Task item:
Only one stretch of the data is wanted: the line containing "oxidoreductase(phosphorylating) | NAD", the line containing "Genes: (ATMG01275 or", and every line between them, copied exactly.

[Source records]
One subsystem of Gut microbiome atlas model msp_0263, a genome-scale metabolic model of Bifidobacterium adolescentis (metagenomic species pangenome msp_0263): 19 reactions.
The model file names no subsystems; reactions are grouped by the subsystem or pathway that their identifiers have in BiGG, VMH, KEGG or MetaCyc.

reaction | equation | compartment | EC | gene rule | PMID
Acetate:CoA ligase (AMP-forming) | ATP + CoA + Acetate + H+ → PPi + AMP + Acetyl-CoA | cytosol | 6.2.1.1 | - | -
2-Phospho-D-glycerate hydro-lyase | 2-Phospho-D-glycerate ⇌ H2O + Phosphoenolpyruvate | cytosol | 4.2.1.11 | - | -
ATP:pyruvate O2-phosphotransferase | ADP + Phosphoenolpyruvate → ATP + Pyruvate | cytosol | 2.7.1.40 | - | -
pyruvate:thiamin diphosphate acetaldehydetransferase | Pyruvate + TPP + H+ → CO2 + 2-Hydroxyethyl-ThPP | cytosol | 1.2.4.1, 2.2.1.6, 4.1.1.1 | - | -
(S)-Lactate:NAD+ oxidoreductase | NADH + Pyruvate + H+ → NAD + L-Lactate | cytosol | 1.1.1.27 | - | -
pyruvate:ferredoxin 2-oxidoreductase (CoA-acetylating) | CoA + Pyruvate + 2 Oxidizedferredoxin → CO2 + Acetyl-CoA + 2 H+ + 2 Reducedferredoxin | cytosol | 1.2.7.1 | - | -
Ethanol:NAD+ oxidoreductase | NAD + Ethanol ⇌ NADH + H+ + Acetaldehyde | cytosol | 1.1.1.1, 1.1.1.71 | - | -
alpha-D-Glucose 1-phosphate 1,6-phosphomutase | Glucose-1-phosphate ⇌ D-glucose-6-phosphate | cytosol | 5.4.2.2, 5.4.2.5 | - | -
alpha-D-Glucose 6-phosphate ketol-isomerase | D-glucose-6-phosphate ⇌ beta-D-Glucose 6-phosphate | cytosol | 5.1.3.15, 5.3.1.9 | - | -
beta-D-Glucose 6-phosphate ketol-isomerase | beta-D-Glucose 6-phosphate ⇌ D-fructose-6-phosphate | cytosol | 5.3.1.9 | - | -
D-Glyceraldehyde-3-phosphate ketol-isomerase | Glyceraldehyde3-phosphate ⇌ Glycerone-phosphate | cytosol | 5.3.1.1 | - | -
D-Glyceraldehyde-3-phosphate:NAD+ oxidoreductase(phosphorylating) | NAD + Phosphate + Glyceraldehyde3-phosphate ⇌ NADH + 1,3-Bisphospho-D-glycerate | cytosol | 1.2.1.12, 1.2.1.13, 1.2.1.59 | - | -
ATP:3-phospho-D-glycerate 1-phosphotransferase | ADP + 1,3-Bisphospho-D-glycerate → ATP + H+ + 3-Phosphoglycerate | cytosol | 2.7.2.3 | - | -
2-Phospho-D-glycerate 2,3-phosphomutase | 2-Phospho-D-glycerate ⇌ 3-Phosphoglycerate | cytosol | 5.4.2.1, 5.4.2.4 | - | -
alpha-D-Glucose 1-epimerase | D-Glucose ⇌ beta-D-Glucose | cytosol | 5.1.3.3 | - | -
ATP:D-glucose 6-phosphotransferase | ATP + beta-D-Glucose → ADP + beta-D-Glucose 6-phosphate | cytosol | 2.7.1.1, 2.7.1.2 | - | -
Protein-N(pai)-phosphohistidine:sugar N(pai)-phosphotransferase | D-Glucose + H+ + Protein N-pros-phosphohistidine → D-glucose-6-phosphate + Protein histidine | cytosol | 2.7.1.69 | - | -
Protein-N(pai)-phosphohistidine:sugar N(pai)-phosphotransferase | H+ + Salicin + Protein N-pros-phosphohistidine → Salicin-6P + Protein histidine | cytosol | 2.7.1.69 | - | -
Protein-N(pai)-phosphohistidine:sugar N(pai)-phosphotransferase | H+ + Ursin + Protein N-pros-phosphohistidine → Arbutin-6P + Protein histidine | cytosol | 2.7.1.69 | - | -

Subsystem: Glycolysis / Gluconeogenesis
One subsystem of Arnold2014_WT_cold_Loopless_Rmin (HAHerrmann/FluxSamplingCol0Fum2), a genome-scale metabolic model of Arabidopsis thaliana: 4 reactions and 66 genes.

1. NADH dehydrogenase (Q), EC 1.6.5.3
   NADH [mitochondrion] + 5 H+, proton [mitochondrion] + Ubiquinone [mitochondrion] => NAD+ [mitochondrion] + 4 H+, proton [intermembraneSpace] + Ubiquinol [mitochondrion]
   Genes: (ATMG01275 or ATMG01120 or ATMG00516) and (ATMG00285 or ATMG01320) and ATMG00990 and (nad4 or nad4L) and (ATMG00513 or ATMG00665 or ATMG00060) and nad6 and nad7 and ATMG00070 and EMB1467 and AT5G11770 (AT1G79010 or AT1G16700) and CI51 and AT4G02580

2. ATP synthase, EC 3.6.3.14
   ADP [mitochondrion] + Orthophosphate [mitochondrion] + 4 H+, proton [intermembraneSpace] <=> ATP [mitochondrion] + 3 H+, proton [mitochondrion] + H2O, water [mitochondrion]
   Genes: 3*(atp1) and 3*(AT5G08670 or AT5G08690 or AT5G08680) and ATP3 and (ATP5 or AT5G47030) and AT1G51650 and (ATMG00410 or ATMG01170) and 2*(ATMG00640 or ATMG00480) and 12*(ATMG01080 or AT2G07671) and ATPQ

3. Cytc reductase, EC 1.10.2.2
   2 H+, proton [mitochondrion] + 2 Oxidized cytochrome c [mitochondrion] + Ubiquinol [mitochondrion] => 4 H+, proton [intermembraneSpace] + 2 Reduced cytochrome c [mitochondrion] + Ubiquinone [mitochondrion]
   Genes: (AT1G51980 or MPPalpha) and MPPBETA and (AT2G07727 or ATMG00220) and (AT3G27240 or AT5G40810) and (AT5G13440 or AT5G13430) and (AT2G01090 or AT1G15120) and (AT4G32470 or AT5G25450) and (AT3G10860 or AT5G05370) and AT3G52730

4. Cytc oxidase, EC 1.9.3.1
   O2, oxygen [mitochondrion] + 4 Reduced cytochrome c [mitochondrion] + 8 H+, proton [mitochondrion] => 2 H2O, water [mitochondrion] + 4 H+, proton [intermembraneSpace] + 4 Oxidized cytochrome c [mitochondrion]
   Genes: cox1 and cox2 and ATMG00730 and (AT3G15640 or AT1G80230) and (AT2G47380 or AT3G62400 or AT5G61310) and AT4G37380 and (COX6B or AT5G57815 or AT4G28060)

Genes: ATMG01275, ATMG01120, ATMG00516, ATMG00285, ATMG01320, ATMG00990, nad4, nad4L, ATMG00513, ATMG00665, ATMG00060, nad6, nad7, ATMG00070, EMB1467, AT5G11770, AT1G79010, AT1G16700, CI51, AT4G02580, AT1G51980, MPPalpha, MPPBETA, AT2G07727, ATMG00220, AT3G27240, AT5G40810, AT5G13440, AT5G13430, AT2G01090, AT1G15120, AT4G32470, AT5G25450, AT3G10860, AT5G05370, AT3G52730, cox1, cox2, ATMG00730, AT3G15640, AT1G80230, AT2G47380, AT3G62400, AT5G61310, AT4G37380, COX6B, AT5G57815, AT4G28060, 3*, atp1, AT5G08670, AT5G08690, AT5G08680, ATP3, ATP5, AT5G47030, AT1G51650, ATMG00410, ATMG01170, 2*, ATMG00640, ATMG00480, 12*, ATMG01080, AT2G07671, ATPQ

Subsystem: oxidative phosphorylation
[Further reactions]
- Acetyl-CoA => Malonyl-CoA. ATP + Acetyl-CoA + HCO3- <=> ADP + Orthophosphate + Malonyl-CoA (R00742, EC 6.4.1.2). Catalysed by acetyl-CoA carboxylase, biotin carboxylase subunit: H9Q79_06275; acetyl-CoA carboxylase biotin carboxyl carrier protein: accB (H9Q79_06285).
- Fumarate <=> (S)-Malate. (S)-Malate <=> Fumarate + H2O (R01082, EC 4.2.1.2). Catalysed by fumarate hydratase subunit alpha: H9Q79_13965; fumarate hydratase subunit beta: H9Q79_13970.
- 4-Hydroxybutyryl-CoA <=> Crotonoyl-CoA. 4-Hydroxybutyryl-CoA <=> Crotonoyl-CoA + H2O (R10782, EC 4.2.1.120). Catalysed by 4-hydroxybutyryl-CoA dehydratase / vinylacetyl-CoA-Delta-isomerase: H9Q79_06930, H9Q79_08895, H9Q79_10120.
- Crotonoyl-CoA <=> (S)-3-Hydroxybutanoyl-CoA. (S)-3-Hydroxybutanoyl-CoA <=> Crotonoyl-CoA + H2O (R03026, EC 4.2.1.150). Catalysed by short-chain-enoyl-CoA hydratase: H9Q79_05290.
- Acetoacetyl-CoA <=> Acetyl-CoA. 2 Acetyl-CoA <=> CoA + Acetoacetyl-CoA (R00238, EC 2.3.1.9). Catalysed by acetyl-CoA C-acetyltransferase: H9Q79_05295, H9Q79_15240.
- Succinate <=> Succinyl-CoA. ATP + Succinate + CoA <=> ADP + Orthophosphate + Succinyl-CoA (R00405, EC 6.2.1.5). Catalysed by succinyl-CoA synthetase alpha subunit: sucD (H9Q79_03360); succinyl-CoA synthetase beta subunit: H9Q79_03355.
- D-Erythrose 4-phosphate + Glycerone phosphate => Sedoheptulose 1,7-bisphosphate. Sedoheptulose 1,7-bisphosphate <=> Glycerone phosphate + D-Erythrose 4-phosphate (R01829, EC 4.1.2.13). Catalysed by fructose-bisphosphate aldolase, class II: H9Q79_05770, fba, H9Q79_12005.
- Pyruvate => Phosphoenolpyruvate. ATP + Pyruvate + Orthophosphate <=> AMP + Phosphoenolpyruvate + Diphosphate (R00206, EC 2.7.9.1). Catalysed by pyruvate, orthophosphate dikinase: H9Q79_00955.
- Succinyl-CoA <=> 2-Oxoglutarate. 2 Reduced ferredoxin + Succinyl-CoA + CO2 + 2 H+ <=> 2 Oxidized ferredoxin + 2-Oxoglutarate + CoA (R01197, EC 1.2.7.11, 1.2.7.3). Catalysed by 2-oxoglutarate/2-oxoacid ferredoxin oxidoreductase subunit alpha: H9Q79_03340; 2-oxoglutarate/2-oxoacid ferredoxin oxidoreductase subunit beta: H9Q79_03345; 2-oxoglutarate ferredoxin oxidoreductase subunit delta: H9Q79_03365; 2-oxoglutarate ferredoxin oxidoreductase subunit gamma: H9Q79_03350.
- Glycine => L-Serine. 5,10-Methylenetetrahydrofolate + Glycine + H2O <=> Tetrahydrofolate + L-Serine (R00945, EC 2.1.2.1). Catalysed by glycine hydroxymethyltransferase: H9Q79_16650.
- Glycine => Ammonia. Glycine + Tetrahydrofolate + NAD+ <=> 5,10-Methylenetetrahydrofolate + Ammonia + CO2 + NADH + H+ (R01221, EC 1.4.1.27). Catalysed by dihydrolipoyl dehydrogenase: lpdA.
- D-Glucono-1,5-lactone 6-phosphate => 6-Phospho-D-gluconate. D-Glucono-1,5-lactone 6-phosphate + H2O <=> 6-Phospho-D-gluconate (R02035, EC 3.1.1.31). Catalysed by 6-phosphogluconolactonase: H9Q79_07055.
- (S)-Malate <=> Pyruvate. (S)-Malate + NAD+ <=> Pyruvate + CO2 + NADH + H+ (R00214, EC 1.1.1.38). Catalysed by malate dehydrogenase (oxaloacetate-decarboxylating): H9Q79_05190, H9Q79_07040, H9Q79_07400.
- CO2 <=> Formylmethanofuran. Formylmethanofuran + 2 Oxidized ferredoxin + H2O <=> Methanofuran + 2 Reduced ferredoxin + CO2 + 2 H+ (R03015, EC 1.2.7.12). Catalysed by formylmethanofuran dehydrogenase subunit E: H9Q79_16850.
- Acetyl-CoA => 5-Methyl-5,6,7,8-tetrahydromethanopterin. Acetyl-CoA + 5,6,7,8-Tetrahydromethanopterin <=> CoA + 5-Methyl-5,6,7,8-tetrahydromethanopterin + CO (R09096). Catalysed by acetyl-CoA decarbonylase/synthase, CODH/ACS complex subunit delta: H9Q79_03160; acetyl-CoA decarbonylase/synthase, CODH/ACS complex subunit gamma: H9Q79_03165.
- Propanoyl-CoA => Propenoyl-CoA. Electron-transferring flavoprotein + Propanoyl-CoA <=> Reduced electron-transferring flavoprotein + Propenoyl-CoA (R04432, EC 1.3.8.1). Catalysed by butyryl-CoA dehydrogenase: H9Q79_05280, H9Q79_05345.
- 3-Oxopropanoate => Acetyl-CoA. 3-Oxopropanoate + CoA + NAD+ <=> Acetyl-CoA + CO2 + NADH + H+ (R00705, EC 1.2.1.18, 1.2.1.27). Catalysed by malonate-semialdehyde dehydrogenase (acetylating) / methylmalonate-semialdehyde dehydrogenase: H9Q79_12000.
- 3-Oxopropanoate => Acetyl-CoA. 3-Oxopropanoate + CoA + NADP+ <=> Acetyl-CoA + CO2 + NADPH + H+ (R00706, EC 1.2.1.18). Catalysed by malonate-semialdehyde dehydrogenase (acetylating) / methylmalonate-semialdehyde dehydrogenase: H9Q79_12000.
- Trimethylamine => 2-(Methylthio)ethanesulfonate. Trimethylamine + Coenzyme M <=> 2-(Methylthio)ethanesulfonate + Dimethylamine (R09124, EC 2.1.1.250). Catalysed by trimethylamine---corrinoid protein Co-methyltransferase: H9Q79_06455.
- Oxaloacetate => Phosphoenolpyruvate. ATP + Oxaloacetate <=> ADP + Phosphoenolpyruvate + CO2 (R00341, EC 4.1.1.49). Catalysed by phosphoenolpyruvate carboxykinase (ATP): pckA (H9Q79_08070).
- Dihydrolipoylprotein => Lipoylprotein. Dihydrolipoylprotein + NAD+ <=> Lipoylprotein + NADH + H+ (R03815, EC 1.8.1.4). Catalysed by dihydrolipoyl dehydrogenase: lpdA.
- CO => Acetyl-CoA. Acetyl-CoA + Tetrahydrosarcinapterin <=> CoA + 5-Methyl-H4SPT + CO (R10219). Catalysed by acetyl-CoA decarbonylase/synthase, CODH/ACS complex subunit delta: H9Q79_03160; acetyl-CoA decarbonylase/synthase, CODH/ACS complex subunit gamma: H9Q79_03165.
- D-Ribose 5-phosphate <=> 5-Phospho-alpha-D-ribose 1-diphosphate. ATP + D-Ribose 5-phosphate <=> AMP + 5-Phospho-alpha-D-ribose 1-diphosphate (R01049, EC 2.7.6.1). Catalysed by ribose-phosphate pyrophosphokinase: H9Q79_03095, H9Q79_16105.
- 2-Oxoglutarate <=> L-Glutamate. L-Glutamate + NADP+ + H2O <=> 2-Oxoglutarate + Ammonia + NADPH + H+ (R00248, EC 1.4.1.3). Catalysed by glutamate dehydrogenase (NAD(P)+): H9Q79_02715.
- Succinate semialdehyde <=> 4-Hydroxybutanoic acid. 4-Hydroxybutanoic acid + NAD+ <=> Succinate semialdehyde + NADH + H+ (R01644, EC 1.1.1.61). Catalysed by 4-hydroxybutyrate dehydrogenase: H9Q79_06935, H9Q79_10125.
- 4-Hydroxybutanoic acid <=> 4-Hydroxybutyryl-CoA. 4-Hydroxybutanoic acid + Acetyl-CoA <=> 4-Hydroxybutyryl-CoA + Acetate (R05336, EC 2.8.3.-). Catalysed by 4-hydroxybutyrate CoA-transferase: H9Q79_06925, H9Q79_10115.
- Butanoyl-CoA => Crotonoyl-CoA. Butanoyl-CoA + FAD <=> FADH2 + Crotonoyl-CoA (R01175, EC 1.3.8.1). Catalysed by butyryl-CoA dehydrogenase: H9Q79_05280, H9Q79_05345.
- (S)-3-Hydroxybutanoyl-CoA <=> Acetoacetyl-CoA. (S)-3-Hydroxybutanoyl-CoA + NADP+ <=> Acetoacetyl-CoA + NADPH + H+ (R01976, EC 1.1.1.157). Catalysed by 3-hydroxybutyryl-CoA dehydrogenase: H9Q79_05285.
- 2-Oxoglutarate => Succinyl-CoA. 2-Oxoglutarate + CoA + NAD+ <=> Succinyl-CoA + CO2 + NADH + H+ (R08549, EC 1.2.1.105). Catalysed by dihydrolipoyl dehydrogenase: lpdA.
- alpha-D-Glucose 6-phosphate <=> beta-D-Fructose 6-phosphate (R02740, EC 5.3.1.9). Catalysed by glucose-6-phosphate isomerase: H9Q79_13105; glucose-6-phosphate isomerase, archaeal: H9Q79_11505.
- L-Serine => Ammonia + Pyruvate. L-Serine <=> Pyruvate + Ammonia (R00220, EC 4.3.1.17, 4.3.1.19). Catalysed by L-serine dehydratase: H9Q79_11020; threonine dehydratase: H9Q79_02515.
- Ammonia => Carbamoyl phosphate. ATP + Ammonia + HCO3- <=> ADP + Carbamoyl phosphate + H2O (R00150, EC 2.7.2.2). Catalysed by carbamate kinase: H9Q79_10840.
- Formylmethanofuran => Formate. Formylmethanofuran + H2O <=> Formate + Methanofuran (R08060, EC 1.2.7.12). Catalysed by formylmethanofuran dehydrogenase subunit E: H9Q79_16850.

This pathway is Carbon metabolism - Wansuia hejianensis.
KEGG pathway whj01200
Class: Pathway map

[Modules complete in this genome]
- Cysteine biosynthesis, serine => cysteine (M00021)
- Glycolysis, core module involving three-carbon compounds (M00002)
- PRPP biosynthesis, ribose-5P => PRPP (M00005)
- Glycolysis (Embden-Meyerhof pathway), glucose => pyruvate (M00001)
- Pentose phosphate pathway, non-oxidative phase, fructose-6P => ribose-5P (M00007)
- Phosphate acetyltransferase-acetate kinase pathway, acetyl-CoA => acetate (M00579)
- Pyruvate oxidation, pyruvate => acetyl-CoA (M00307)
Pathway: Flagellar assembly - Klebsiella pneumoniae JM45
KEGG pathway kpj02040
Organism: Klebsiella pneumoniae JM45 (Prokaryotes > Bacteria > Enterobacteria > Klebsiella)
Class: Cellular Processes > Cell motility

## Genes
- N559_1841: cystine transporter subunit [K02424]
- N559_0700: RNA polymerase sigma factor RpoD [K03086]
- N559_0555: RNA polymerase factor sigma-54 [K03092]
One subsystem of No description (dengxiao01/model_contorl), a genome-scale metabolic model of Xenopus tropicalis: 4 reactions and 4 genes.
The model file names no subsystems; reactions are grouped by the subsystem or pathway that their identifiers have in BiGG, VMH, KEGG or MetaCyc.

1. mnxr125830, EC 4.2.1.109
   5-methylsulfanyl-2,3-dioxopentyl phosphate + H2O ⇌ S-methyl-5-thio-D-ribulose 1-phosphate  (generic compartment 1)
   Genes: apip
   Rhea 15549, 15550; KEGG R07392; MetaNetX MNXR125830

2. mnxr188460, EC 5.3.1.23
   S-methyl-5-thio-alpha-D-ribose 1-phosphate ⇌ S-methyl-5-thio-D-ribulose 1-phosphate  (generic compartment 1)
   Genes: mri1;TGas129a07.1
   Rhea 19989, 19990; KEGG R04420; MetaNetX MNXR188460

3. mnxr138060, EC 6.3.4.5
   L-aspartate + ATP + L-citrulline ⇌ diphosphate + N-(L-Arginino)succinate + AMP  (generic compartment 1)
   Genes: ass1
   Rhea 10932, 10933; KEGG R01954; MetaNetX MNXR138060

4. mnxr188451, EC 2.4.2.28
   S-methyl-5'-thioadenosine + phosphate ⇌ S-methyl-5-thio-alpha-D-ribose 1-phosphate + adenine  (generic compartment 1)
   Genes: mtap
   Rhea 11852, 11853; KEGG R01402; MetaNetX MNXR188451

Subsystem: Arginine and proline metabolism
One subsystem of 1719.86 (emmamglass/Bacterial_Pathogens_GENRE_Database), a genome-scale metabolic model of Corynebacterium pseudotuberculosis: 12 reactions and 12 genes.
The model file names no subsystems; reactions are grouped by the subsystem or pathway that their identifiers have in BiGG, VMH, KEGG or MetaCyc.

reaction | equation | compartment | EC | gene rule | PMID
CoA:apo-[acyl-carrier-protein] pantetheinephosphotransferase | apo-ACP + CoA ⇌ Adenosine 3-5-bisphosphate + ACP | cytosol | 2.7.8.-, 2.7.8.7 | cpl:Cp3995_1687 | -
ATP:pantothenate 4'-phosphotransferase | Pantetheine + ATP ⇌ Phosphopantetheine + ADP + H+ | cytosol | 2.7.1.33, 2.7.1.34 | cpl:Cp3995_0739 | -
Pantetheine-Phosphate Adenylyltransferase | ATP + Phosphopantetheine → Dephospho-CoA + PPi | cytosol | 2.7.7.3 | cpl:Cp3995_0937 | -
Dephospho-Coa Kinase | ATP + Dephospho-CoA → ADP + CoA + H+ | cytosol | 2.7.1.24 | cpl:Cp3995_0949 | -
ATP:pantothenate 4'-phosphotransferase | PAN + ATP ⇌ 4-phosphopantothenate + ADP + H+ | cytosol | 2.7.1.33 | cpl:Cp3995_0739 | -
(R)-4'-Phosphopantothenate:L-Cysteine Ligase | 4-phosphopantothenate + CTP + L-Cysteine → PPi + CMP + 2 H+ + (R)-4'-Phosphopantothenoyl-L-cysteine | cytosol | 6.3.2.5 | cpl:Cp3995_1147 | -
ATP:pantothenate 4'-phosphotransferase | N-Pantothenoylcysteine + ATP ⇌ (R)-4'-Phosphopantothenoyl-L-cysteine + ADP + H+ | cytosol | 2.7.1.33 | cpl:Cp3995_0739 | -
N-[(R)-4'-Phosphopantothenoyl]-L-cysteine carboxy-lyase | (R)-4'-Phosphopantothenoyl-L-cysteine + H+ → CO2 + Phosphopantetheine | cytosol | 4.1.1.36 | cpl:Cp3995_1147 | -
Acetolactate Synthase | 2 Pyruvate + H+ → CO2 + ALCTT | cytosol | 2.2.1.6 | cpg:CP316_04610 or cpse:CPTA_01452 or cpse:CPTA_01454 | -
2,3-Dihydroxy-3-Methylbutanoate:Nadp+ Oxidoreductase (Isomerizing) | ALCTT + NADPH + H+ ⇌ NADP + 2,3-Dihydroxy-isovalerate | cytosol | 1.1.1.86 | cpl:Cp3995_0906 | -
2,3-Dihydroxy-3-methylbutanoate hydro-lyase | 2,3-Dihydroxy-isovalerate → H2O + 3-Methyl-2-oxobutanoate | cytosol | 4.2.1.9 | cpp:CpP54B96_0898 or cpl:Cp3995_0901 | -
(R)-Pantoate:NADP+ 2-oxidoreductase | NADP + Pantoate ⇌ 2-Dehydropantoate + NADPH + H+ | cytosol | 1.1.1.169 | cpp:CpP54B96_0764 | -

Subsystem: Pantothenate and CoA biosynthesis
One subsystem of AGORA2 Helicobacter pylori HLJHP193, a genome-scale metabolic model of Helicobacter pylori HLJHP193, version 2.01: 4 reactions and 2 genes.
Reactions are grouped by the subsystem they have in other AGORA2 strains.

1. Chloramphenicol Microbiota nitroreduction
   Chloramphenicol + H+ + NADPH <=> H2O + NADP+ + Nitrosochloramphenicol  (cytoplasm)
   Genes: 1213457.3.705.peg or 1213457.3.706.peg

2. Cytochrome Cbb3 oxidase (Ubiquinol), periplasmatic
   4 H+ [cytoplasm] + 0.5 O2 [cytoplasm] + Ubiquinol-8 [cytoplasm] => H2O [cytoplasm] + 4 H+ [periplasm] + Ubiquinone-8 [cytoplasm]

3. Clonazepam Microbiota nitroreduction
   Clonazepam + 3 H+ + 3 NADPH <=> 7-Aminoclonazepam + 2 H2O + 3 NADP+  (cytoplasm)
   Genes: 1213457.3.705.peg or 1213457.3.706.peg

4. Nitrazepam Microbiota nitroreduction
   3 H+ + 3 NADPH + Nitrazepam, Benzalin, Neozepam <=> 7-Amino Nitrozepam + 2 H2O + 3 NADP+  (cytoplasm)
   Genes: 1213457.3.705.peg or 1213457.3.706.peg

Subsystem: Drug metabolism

Task output:
D-Glyceraldehyde-3-phosphate:NAD+ oxidoreductase(phosphorylating) | NAD + Phosphate + Glyceraldehyde3-phosphate ⇌ NADH + 1,3-Bisphospho-D-glycerate | cytosol | 1.2.1.12, 1.2.1.13, 1.2.1.59 | - | -
ATP:3-phospho-D-glycerate 1-phosphotransferase | ADP + 1,3-Bisphospho-D-glycerate → ATP + H+ + 3-Phosphoglycerate | cytosol | 2.7.2.3 | - | -
2-Phospho-D-glycerate 2,3-phosphomutase | 2-Phospho-D-glycerate ⇌ 3-Phosphoglycerate | cytosol | 5.4.2.1, 5.4.2.4 | - | -
alpha-D-Glucose 1-epimerase | D-Glucose ⇌ beta-D-Glucose | cytosol | 5.1.3.3 | - | -
ATP:D-glucose 6-phosphotransferase | ATP + beta-D-Glucose → ADP + beta-D-Glucose 6-phosphate | cytosol | 2.7.1.1, 2.7.1.2 | - | -
Protein-N(pai)-phosphohistidine:sugar N(pai)-phosphotransferase | D-Glucose + H+ + Protein N-pros-phosphohistidine → D-glucose-6-phosphate + Protein histidine | cytosol | 2.7.1.69 | - | -
Protein-N(pai)-phosphohistidine:sugar N(pai)-phosphotransferase | H+ + Salicin + Protein N-pros-phosphohistidine → Salicin-6P + Protein histidine | cytosol | 2.7.1.69 | - | -
Protein-N(pai)-phosphohistidine:sugar N(pai)-phosphotransferase | H+ + Ursin + Protein N-pros-phosphohistidine → Arbutin-6P + Protein histidine | cytosol | 2.7.1.69 | - | -

Subsystem: Glycolysis / Gluconeogenesis
One subsystem of Arnold2014_WT_cold_Loopless_Rmin (HAHerrmann/FluxSamplingCol0Fum2), a genome-scale metabolic model of Arabidopsis thaliana: 4 reactions and 66 genes.

1. NADH dehydrogenase (Q), EC 1.6.5.3
   NADH [mitochondrion] + 5 H+, proton [mitochondrion] + Ubiquinone [mitochondrion] => NAD+ [mitochondrion] + 4 H+, proton [intermembraneSpace] + Ubiquinol [mitochondrion]
   Genes: (ATMG01275 or ATMG01120 or ATMG00516) and (ATMG00285 or ATMG01320) and ATMG00990 and (nad4 or nad4L) and (ATMG00513 or ATMG00665 or ATMG00060) and nad6 and nad7 and ATMG00070 and EMB1467 and AT5G11770 (AT1G79010 or AT1G16700) and CI51 and AT4G02580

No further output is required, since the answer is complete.